I create dynamic link and I want to send some specific parameter, like: "https://mydynamiclink/?link=" + link + "&msgid=" + id + "&apn=myapn". link field looks like "https://play.google.com/store/apps/details/?id=com.myApp&msgid=myId&apn=myapn"

When I open my app after taping on this link - I receive PendingDynamicLinkData and can get link from it, but not some custom data. (pendingDynamicLinkData.getLink() returns my link without "&msgid=..." - I'm getting string "https://play.google.com/store/apps/details/?id=com.myApp")

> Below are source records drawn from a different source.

Clock-controlled autophagy in bone metabolism
Rattus norvegicus pathway, WikiPathways WP5205
This pathway was inferred from Homo sapiens pathway WP5205.gpml (WP5205_r141205) with a 99.0% conversion rate.
Classified as: osteoblast; osteocyte; autophagy pathway; osteoclast

This integrated pathway shows cross-talk among circadian rhythm, autophagy and osteoclast/osteoblast differentiation pathways. 
Other pathways are shown as activators and/or inhibitors of the bone remodeling process.

Steps of the pathway:
- Nr1d2 inhibits Il6
- Nr1d2 inhibits Npas2
- Nr1d2 inhibits (Clock, Arntl (Bmal1))
- Npas2 leads to Notch1
- Notch1 leads to (Bmp2, Bmp3, Bmp4, Bmp5, Bmp6)
- (Bmp2, Bmp3, Bmp4, Bmp5, Bmp6) leads to Smad5
- (Clock, Arntl (Bmal1)) inhibits Bhlhe40
- (Clock, Arntl (Bmal1)) inhibits Bhlhe41
- (Clock, Arntl (Bmal1)) inhibits Il3
- (Clock, Arntl (Bmal1)) leads to (Bmp2, Bmp3, Bmp4, Bmp5, Bmp6)
- Bhlhe41 inhibits Npas2
- Il3 leads to Lep
- Lep leads to (Clock, Arntl (Bmal1))
- Lep inhibits Vcp
- Lep leads to Becn1
- Vcp leads to (Bmp2, Bmp3, Bmp4, Bmp5, Bmp6)
- Becn1 inhibits Bcl2
- Becn1 leads to Tnfrsf11b
- Becn1 leads to Runx2
- Runx2 leads to Tnfrsf11b
- Runx2 leads to Tnfsf11
- Tnfsf11 binds Tnfrsf11a (inhibited by Tnfrsf11b)
- Tnfrsf11a leads to Prkaa2
- Tnfrsf11a inhibits Mtor
- Prkaa2 inhibits (Per1, Cry1)
- Prkaa2 leads to Ulk1:Atg13:Rb1cc1:Atg101 complex
- Prkaa2 inhibits Mtor
- Prkaa2 leads to Becn1:Pik3c3:Ambra1:Arhgap4 complex
- (Per1, Cry1) inhibits Pth
- Ulk1:Atg13:Rb1cc1:Atg101 complex leads to Atg5
- Mtor inhibits Ulk1:Atg13:Rb1cc1:Atg101 complex
- Mtor inhibits Becn1:Pik3c3:Ambra1:Arhgap4 complex
- Rorb inhibits Npas2
- Chrd inhibits (Bmp2, Bmp3, Bmp4, Bmp5, Bmp6) (PMID 30400042)
- Clock leads to Per1
- Nfatc1 binds E Box + Becn1:Pik3c3:Ambra1:Arhgap4 complex
- E Box leads to (Per1, Cry1)
- E Box leads to Cry1
- Cry1 inhibits Cry1
- Cry1 leads to Tnfsf11
- Dram2 leads to Ulk1:Atg13:Rb1cc1:Atg101 complex
- Vcp inhibits Cry1
- Cry1 inhibits Arntl (Bmal1)
- Plekhm1 leads to vesicle
- vesicle leads to vesicle (dashed line)
- Map1lc3a leads to MAP1LC3B (Map1lc3b2) (catalysed by Atg16l1, Atg4c)
- (SMAD8, Smad5, Smad1, Smad4) leads to Becn1
- (SMAD8, Smad5, Smad1, Smad4) leads to Runx2
- (SMAD8, Smad5, Smad1, Smad4) leads to Sp7
- Ambra1 leads to Atg5
- Traf6 binds Tnfsf11
- Traf6 leads to Atg7
- Atg7 leads to Atg5
- Akt1 inhibits Pth
- Pth leads to Bmpr2
- Bmpr2 <-> Lrp5
- Lrp5 inhibits Sost [extracellular region]; Sost [extracellular region] inhibits Lrp5
- Sost [extracellular region] leads to Wnt10b
- Sost [extracellular region] leads to Wnt5a
- Sost [extracellular region] inhibits BMP
- Sost [extracellular region] inhibits Mepe [extracellular region]; Mepe [extracellular region] inhibits Sost [extracellular region]
- Sost [extracellular region] leads to Ctsk [extracellular region]
- Wnt5a leads to Wnt10b
- Wnt5a leads to Wnt16
- Wnt5a leads to Igf1 [extracellular region]
- Wnt16 inhibits Wnt5a
- Igf1 [extracellular region] inhibits Wnt10b
- Igf1 [extracellular region] leads to Ctf1
- BMP inhibits Sema3a
- BMP leads to Runx2
- Sema3a inhibits Bmpr2
- Sema3a -- Sema4d
- Mepe [extracellular region] is converted to Mepe
- Mepe leads to BMP
- Lamp2 leads to Tnfsf11
- Lamp2 leads to Sqstm1
- Sqstm1 inhibits Vcp
- Tnfsf11 leads to Tnfsf11
- (Atg5, Atg16l1, Atg12) inhibits Sqstm1
- Calca inhibits Pth
- Calca inhibits S1P
- S1P leads to Nfatc1 [extracellular region]
- Nfatc1 [extracellular region] leads to Csf1 [extracellular region]
- Csf1 [extracellular region] leads to Tnfsf11
- Csf1 [extracellular region] leads to Osteoclastogenesis
- Csf1 [extracellular region] inhibits Sost [extracellular region]
- Csf1 [extracellular region] leads to Ctsk [extracellular region]
- Il3 leads to Jak2
- Jak2 inhibits Atg10
- Atg10 leads to Atg12
- AABR07035218.1 (Hmgb1) leads to Tnfsf11
- AABR07035218.1 (Hmgb1) inhibits Jak2
- Serpinf1 leads to Lrp5
- Cthrc1 inhibits Wnt5a
- Atg7 leads to MAP1LC3B (Map1lc3b2)
- Fyco1 binds MAP1LC3B (Map1lc3b2)
- Atg3 leads to Sqstm1
- Notch1 leads to Wnt16
- Wnt5a leads to Wnt5a
- Wnt5a inhibits Bmpr2
- Efnb2 leads to Nfatc1 [extracellular region]
- NEWGENE_1307313 (Dkk1) [extracellular region] inhibits Wnt16
- Tgfb1 [extracellular region] leads to Runx2
- Trap1 [extracellular region] <-> Tnfrsf11a
- Trap1 [extracellular region] inhibits Ctsk [extracellular region]
- Pth inhibits Sost [extracellular region]
- Pth leads to Osteogenesis [extracellular region]

Also drawn, without a connecting line: Bmp6

Gene products (79): Clock, Bmal1, Per1, Cry1, Mtor, Ulk1, Atg13, Nfatc1, Atg5, Atg16l1, Atg12, Becn1, Tnfrsf11a, Rb1cc1, Pik3c3, Atg101, Tnfrsf11b, Tnfsf11, Ambra1, Ctsk, Arhgap4, Smad5, Smad1, Prkaa2, Bmp2, Lamp2, Wnt16, Sema3a, Wnt5a, Trap1, Map1lc3a, Map1lc3b2, Igf1, Dkk1, Sema4d, Wnt10b, Cthrc1, Efnb2, Ctf1, Tgfb1, Runx2, Lep, Rorb, Npas2, Nr1d2, Bhlhe40, Bhlhe41, Notch1, Bcl2, Vcp, Fyco1, Plekhm1, Dram2, Bmp3, Bmp4, Bmpr2, Bmp5, Bmp6, Calca, Smad4, Serpinf1, Pth, Csf1, Jak2, Lrp5, Chrd, Mepe, Akt1, Atg10, Hmgb1, Sqstm1, Il3, Il6, Atg7, Sost, Atg4c, Atg3, Traf6, Sp7

Small molecules: S1P (CHEBI:37550), BMP (CHEBI:60815)

Diagram labels: Circadian rhythm genes; Legend; Simulation; Inhibition; Binding; Catalysis; Coexistence relation; Flow; Osteoclast; Osteoblast; Autophagophore; Autophagosome; Lysosome; Autolysosme; Osteocyte
References:
- Glister C et al. (2018) Gremlin, Noggin, Chordin and follistatin differentially modulate BMP induced suppression of androgen secretion by bovine ovarian theca cells. J Mol Endocrinol. PMID 30400042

How can I add my msgid field and get it after all?

Hopefully answered 23/10, 2018 at 7:36 Comment(0)
H
4

I've found solution

String query = "";
try {
    query = URLEncoder.encode(String.format("&%1s=%2s", "msgid", id), "UTF-8");
} catch (UnsupportedEncodingException e) {
    e.printStackTrace();
}

final String link = "https://play.google.com/store/apps/details/?id=com.myApp" + query;

After such encoding pendingDynamicLinkData.getLink() returns me https://play.google.com/store/apps/details/?id=com.myApp&msgid=myId

Hopefully answered 30/10, 2018 at 7:55 Comment(2)
This is my solution for sending/receiving parameters using long url https://mcmap.net/q/1017713/-add-parameter-to-firebase-dynamic-linksStrenuous
As I've written, pendingDynamicLinkData.getLink() doesn't work for me.Hopefully
G
5

Accepted answer didn't work out fine for me, all i needed to do was check if the link was for a user's profile and not a blog post, so i can redirect to my ProfileActivity instead.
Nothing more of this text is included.